The Bigleys ask the court to ignore their failure to comply with the safe harbor provision because they are proceeding pro se. As the Bigleys point out, "[c]ourts in this circuit have an obligation to give a liberal construction to the filings of pro se litigants[.]" Blaisdell v. Frappiea, 729 F.3d 1237, 1241 (9th Cir. 2013). "This rule relieves pro se litigants from the strict application of procedural rules and demands that courts not hold missing or inaccurate legal terminology or muddled draftsmanship against them." Id.

But even ignoring the Bigleys' failure to comply with the safe harbor provision, their motion for sanctions is still denied. As discussed in connection with the Bigleys' motion to dismiss, this action has not been filed prematurely. As for the Bigleys' contention that plaintiff or its attorneys were harassing them by attempting to serve them with pleadings or papers intended for ISA Ministries, plaintiff and its attorneys had reason to believe that ISA Ministries was using the same address as the Bigleys. In connection with the motion for a protective order, discussed above, plaintiff submitted bank records from 2011 which list the Gilbert, Arizona address for ISA Ministries as well as ISA Ministries checks that were signed by Mrs. Bigley in 2011.[35] This evidence does not bear out the Bigleys' contention that they have had nothing to do with ISA Ministries since 2007 other than as contributors or recipients of funds.

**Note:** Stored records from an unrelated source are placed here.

Pathway: Protein export - Polynucleobacter sp. KF022
KEGG pathway polk03060
Organism: Polynucleobacter sp. KF022 (Prokaryotes > Bacteria > Betaproteobacteria > Polynucleobacter)
Only part of this genome's gene assignments is listed here.
Class: Genetic Information Processing > Folding, sorting and degradation

[Genes]
  secA (PKF022_01780): preprotein translocase subunit SecA [K03070; EC 7.4.2.8]
  secB (PKF022_17450): preprotein translocase subunit SecB [K03071]
  secE (PKF022_00370): preprotein translocase subunit SecE [K03073]
  secF (PKF022_16030): preprotein translocase subunit SecF [K03074]
  secY (PKF022_00700): preprotein translocase subunit SecY [K03076]
  lepB (PKF022_04390): signal peptidase I [K03100; EC 3.4.21.89]
  lspA (PKF022_15540): signal peptidase II [K03101; EC 3.4.23.36]
  ffh (PKF022_02070): signal recognition particle subunit SRP54 [K03106; EC 3.6.5.4]
  ftsY (PKF022_17280): fused signal recognition particle receptor [K03110]
  tatE (PKF022_01120): sec-independent protein translocase protein TatA [K03116]
  tatB (PKF022_01130): sec-independent protein translocase protein TatB [K03117]
  tatC (PKF022_01140): sec-independent protein translocase protein TatC [K03118]
  yajC (PKF022_16010): preprotein translocase subunit YajC [K03210]
  yidC (PKF022_18610): YidC/Oxa1 family membrane protein insertase [K03217]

Plaintiff believes that the Bigleys are also basing their Rule 11 motion on a contention that Mr. Bigley has not refused or neglected to pay his tax liability. Mr. Bigley sent a "Certified Promissory Money Note for $700, 000 " to the IRS on April 1, 2013, which "the IRS could present to [Mr. Bigley] for payment with proof that certain demands had been met."[36] Mr. Bigley appears to be contending that this is evidence that he has attempted to pay his tax liability. Plaintiff believes that the Bigleys are suggesting that plaintiff is misrepresenting facts by contending to the contrary. But, plaintiff argues that it is not misrepresenting the facts because payment for tax liability is limited to "any commercially acceptable means that the Secretary deems appropriate to the extent and under the conditions provided in regulations prescribed by the Secretary." 26 U.S.C. § 6311. Plaintiff argues that the "Certified Promissory Money Note" that Mr. Bigley sent the IRS would not be considered an acceptable form of payment. However, resolution of this issue is unnecessary at this time because the Bigleys indicate in their reply brief that this was not a basis for their Rule 11 motion.[37]

The court makes one final observation about the Bigleys' motion for sanctions. The Bigleys contend that plaintiff has conceded a number of facts that the Bigleys laid out in their motion because plaintiff failed to respond to these facts. But, plaintiff was not required to respond to the Bigleys' presentation of "facts", many of which were not actually facts but rather the Bigleys' opinion as to what specific actions or events meant. Plaintiff was required to respond to the arguments that the Bigleys raised in their motion for sanctions, which plaintiff has done. Plaintiff has conceded nothing by not responding to the Bigleys' "factual" presentation.

Conclusion

The Bigleys' and the Kelsos' motions to dismiss[38] are denied. The Bigleys' motion for a protective order and motion for joinder[39] is denied. The Bigleys' motion for Rule 11 sanctions[40] is denied.